» **Your assignment**
Report every line of the records below that contains the word "Enterochelin".

(Data to examine begins)

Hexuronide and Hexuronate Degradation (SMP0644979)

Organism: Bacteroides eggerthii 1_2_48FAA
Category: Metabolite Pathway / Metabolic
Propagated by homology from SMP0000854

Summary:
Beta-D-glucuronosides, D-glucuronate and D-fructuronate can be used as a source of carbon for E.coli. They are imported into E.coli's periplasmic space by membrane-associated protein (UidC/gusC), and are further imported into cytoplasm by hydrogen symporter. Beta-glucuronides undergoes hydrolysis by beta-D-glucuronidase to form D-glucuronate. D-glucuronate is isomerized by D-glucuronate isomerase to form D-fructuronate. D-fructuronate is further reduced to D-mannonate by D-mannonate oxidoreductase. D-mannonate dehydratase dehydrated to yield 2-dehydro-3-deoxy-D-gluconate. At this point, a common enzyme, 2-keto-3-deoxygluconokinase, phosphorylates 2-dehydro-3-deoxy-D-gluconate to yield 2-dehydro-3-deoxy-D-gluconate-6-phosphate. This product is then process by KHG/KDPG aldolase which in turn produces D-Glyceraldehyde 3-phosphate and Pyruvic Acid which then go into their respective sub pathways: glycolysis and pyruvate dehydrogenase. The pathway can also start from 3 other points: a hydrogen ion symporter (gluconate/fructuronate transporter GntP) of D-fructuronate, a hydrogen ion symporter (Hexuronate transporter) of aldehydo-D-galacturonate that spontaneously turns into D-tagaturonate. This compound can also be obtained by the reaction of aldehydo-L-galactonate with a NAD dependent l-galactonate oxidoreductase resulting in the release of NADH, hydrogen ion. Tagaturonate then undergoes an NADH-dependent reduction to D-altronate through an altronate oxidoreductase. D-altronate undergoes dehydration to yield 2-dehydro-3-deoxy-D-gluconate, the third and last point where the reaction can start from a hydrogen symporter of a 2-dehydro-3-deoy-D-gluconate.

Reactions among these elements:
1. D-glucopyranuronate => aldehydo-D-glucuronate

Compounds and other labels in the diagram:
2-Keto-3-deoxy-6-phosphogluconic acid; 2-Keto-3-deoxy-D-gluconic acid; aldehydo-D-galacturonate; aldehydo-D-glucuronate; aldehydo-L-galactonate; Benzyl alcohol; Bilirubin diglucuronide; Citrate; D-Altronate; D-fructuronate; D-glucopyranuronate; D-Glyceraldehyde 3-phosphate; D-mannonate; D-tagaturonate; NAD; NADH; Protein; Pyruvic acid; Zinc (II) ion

(Data to examine ends)
(Data to examine begins)

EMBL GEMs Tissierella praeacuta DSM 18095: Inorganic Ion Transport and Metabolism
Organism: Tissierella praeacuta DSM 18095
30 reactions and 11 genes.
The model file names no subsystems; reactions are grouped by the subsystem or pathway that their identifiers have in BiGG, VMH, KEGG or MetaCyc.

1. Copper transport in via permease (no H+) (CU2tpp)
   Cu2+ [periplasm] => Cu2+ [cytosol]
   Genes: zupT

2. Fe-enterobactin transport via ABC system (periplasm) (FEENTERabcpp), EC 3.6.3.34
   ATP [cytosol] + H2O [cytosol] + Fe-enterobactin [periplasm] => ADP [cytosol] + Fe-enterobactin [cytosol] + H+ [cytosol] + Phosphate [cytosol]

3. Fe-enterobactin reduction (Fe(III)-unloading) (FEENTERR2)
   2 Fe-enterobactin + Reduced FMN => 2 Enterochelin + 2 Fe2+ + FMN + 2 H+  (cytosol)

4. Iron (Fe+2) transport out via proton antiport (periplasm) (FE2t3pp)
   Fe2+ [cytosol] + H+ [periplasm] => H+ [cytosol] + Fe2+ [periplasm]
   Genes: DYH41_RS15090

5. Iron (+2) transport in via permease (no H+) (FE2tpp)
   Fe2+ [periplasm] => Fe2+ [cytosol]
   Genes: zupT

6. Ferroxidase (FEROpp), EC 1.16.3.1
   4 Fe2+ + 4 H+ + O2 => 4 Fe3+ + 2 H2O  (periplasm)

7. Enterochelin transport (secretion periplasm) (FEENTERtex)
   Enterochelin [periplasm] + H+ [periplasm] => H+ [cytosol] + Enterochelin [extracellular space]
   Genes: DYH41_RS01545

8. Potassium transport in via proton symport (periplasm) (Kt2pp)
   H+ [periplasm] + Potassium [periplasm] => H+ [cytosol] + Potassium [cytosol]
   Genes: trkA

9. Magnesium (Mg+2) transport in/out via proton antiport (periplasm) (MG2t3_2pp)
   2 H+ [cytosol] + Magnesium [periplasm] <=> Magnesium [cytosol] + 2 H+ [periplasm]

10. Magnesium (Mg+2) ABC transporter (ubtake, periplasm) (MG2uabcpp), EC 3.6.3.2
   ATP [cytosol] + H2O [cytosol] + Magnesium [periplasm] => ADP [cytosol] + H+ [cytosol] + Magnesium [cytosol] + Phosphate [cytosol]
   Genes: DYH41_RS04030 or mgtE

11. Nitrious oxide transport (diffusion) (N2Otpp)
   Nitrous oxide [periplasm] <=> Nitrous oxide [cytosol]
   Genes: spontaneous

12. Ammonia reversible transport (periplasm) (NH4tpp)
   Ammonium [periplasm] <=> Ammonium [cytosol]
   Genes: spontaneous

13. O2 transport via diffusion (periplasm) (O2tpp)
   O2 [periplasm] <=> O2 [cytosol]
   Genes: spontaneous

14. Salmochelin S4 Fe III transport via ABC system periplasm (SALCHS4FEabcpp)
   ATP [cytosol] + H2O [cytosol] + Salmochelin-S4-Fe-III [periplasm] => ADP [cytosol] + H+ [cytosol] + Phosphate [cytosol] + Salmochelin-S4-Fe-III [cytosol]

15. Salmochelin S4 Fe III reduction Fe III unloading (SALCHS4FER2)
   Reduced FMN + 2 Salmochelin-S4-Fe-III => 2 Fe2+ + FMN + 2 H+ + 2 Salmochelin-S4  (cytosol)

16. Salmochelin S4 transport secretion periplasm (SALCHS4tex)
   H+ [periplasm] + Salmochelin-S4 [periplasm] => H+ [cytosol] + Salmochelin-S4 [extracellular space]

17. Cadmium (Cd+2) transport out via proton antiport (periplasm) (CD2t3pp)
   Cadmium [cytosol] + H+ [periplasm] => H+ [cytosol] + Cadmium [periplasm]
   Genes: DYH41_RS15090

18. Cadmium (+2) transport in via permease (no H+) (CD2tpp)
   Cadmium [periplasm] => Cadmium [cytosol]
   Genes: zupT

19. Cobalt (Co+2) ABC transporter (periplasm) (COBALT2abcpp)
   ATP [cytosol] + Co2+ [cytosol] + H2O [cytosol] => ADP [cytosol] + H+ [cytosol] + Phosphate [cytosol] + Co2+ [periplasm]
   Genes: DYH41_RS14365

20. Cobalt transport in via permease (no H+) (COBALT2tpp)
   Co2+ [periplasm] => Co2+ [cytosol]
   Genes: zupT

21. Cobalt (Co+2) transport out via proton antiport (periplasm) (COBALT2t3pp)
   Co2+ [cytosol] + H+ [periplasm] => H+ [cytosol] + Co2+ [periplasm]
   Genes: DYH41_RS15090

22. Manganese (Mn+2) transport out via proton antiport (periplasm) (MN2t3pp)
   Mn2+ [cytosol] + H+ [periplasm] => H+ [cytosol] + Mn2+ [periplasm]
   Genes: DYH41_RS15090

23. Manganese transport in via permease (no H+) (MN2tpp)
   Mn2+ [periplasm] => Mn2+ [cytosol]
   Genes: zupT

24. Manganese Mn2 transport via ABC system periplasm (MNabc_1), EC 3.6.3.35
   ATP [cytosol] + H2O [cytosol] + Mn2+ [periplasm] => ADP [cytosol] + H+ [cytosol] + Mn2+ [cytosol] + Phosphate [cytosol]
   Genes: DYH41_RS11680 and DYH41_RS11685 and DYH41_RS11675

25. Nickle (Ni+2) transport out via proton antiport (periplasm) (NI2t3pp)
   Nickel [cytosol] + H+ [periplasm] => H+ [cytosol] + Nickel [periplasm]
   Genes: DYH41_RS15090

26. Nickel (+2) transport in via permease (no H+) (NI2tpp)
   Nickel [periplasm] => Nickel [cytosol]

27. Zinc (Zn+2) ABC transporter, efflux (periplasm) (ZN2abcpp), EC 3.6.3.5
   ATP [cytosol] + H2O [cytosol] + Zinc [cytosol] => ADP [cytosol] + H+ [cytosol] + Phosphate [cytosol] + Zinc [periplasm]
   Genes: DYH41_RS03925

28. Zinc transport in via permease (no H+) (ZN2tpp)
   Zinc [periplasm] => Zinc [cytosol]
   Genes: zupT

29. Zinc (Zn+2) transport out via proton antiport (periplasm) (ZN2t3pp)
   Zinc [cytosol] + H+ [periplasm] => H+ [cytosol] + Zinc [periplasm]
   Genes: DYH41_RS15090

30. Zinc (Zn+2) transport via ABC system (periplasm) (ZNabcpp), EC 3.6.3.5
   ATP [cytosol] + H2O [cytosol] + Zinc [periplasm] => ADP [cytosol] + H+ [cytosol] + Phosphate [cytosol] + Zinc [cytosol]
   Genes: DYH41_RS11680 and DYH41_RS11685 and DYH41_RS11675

(Data to examine ends)

» **Answer space**
   2 Fe-enterobactin + Reduced FMN => 2 Enterochelin + 2 Fe2+ + FMN + 2 H+  (cytosol)
7. Enterochelin transport (secretion periplasm) (FEENTERtex)
   Enterochelin [periplasm] + H+ [periplasm] => H+ [cytosol] + Enterochelin [extracellular space]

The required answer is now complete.